─── Source data ───

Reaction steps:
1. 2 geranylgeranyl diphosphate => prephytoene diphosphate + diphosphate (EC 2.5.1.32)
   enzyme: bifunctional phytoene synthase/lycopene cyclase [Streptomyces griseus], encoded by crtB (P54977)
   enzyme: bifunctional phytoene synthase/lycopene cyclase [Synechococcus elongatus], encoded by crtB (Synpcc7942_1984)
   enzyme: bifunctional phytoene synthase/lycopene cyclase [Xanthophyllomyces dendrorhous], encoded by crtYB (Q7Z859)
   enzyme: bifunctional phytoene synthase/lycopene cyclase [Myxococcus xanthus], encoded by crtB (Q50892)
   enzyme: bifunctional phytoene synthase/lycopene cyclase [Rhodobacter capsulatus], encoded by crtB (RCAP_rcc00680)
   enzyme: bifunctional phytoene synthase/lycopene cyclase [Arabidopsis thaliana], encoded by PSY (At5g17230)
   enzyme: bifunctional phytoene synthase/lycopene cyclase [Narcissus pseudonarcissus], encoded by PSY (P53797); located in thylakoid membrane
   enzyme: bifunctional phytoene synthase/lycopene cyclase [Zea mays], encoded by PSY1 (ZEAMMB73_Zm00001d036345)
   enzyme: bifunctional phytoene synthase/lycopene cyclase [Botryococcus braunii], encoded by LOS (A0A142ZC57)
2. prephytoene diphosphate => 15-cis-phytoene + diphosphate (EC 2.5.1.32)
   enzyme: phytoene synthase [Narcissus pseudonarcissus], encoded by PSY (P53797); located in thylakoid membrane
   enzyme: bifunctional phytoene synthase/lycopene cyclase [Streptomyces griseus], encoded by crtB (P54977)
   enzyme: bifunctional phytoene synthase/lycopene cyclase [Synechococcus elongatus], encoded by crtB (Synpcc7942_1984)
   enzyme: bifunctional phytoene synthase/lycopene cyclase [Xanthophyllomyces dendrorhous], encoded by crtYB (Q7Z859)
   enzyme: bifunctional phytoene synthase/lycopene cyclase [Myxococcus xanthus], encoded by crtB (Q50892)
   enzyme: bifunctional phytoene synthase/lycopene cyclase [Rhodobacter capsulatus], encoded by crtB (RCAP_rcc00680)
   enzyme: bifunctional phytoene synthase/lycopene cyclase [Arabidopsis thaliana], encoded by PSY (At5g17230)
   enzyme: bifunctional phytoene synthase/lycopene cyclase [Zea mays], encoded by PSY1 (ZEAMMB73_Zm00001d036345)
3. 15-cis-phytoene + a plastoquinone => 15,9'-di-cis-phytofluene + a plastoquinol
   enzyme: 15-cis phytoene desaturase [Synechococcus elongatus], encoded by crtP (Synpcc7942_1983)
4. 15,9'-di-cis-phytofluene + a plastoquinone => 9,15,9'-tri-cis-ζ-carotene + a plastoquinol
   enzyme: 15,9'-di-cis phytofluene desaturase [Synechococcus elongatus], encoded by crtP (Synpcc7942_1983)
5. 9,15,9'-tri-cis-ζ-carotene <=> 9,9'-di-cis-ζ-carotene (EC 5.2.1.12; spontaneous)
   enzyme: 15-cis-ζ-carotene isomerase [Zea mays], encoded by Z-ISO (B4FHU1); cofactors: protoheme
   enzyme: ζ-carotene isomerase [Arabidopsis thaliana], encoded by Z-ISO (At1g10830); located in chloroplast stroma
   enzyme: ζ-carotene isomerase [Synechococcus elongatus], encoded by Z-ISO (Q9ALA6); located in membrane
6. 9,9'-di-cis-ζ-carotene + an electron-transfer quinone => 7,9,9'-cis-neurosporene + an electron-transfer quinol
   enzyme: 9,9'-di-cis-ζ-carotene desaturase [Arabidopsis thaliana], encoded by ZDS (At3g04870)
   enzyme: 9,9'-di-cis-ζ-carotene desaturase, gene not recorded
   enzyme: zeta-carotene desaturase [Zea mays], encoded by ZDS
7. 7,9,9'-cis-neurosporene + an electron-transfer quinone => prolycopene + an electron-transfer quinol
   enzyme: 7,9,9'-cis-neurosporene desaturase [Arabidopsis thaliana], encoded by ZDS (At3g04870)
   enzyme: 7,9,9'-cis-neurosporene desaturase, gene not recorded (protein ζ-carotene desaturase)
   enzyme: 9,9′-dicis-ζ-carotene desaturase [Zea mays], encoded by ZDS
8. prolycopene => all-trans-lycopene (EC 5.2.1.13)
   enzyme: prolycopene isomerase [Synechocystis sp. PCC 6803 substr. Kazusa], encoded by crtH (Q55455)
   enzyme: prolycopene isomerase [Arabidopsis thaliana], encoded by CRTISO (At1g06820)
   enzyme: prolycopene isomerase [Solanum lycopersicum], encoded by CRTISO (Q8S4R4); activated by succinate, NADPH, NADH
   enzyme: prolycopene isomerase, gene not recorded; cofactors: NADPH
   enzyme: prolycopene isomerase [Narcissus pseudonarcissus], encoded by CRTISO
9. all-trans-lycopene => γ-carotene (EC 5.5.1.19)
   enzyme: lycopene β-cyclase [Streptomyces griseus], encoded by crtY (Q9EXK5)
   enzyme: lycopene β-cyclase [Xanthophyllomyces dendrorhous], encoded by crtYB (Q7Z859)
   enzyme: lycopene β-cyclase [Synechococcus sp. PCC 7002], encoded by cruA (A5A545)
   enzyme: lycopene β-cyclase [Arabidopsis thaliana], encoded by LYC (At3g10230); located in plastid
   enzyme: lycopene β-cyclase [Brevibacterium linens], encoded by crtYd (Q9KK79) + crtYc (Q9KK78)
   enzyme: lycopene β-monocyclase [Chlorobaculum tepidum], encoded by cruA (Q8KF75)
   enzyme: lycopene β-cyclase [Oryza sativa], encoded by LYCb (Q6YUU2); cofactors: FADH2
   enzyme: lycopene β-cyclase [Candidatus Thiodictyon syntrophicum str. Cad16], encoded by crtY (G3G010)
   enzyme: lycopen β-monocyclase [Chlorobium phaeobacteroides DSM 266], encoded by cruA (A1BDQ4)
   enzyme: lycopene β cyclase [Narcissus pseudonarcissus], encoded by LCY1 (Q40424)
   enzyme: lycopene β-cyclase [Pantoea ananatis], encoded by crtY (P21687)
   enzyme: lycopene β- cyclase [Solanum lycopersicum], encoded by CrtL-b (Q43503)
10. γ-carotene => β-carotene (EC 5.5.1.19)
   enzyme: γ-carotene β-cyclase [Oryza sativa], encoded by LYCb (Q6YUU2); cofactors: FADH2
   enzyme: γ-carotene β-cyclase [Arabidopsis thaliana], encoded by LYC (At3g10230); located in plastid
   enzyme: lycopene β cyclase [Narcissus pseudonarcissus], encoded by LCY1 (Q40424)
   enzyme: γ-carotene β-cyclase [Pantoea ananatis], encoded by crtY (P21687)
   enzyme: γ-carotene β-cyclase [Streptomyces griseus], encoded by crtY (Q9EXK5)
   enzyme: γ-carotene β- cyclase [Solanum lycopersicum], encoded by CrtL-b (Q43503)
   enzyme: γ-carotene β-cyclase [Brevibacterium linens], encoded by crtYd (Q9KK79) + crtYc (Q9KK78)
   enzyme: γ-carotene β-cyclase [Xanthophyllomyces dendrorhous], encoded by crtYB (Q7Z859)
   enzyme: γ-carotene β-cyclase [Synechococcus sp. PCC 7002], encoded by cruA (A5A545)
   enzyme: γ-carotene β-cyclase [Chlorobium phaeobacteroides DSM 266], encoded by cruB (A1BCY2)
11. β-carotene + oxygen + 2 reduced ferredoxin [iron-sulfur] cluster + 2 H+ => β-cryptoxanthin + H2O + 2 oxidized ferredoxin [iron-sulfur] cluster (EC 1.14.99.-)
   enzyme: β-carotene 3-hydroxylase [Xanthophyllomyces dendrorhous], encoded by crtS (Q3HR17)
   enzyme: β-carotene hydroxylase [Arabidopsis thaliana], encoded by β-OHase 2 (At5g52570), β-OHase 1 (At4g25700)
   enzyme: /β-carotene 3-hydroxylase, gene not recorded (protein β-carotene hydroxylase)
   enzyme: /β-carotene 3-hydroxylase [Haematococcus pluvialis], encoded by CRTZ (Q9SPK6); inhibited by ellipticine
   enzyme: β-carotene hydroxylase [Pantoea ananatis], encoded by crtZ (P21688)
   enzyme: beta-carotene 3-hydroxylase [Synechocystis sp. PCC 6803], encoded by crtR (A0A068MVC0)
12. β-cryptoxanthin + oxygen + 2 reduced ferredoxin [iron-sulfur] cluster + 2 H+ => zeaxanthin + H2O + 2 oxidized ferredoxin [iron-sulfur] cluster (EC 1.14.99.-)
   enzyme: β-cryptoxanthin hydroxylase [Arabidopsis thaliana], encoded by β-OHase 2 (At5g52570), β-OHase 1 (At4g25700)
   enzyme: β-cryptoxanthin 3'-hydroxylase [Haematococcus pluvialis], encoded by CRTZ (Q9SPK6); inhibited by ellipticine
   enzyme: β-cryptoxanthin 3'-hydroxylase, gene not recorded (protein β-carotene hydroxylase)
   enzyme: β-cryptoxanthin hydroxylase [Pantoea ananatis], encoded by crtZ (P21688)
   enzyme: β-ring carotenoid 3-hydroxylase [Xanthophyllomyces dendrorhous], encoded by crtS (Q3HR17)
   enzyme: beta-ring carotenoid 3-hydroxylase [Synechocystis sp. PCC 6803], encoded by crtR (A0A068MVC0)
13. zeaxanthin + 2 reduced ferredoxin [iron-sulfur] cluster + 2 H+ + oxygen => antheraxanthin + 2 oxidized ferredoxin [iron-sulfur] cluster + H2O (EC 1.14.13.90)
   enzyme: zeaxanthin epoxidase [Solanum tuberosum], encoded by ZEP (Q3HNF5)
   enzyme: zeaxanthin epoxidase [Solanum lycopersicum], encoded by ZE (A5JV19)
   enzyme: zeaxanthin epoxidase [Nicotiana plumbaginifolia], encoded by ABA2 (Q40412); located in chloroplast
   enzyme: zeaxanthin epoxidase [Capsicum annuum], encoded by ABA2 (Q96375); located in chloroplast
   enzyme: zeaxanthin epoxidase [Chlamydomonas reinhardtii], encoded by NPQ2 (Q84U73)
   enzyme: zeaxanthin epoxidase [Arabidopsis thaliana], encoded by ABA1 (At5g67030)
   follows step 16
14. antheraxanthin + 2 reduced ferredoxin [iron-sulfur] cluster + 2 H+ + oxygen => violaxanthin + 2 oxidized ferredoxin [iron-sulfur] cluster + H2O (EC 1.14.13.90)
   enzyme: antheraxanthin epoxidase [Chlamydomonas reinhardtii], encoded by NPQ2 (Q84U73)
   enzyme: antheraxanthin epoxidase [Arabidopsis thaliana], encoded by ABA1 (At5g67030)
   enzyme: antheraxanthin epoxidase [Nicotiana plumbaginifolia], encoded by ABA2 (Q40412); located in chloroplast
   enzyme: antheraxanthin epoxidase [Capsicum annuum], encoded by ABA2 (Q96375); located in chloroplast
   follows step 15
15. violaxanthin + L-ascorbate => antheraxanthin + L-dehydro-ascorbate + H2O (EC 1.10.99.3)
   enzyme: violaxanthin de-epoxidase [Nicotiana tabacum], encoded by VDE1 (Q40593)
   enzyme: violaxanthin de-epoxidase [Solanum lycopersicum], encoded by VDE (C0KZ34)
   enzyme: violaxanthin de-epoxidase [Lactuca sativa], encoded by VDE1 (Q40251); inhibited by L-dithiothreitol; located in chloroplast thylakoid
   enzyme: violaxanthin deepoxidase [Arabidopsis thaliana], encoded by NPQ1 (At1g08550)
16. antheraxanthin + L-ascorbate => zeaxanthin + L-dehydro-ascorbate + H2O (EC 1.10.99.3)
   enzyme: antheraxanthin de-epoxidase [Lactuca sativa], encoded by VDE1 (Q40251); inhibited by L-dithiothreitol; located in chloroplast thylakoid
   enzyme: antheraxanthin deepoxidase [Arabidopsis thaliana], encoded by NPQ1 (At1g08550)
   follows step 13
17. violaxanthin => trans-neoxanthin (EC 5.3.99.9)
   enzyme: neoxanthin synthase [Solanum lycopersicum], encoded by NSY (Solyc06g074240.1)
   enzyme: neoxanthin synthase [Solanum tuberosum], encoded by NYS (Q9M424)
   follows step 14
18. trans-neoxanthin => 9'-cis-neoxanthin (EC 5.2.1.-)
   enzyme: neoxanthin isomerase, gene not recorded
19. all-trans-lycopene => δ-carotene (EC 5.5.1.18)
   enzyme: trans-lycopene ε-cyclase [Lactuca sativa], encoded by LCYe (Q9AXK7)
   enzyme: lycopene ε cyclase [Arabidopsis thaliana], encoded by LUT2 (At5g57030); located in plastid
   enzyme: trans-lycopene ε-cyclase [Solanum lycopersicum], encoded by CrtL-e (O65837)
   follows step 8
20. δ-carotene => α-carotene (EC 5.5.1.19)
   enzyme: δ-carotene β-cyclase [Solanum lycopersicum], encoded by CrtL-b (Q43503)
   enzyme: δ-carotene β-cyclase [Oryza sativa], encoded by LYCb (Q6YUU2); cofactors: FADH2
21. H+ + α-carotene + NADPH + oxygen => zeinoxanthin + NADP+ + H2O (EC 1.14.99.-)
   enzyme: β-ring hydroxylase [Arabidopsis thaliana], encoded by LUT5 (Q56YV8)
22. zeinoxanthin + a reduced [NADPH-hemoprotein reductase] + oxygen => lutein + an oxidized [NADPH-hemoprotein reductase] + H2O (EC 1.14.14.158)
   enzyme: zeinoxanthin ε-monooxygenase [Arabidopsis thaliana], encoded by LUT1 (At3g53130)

───

Each line in the entries above, starting at the line with "enzyme: β-carotene 3-hydroxylase" and ending at the line with "enzyme: β-cryptoxanthin hydroxylase [Pantoea", is to be printed exactly, and only those lines.

   enzyme: β-carotene 3-hydroxylase [Xanthophyllomyces dendrorhous], encoded by crtS (Q3HR17)
   enzyme: β-carotene hydroxylase [Arabidopsis thaliana], encoded by β-OHase 2 (At5g52570), β-OHase 1 (At4g25700)
   enzyme: /β-carotene 3-hydroxylase, gene not recorded (protein β-carotene hydroxylase)
   enzyme: /β-carotene 3-hydroxylase [Haematococcus pluvialis], encoded by CRTZ (Q9SPK6); inhibited by ellipticine
   enzyme: β-carotene hydroxylase [Pantoea ananatis], encoded by crtZ (P21688)
   enzyme: beta-carotene 3-hydroxylase [Synechocystis sp. PCC 6803], encoded by crtR (A0A068MVC0)
12. β-cryptoxanthin + oxygen + 2 reduced ferredoxin [iron-sulfur] cluster + 2 H+ => zeaxanthin + H2O + 2 oxidized ferredoxin [iron-sulfur] cluster (EC 1.14.99.-)
   enzyme: β-cryptoxanthin hydroxylase [Arabidopsis thaliana], encoded by β-OHase 2 (At5g52570), β-OHase 1 (At4g25700)
   enzyme: β-cryptoxanthin 3'-hydroxylase [Haematococcus pluvialis], encoded by CRTZ (Q9SPK6); inhibited by ellipticine
   enzyme: β-cryptoxanthin 3'-hydroxylase, gene not recorded (protein β-carotene hydroxylase)
   enzyme: β-cryptoxanthin hydroxylase [Pantoea ananatis], encoded by crtZ (P21688)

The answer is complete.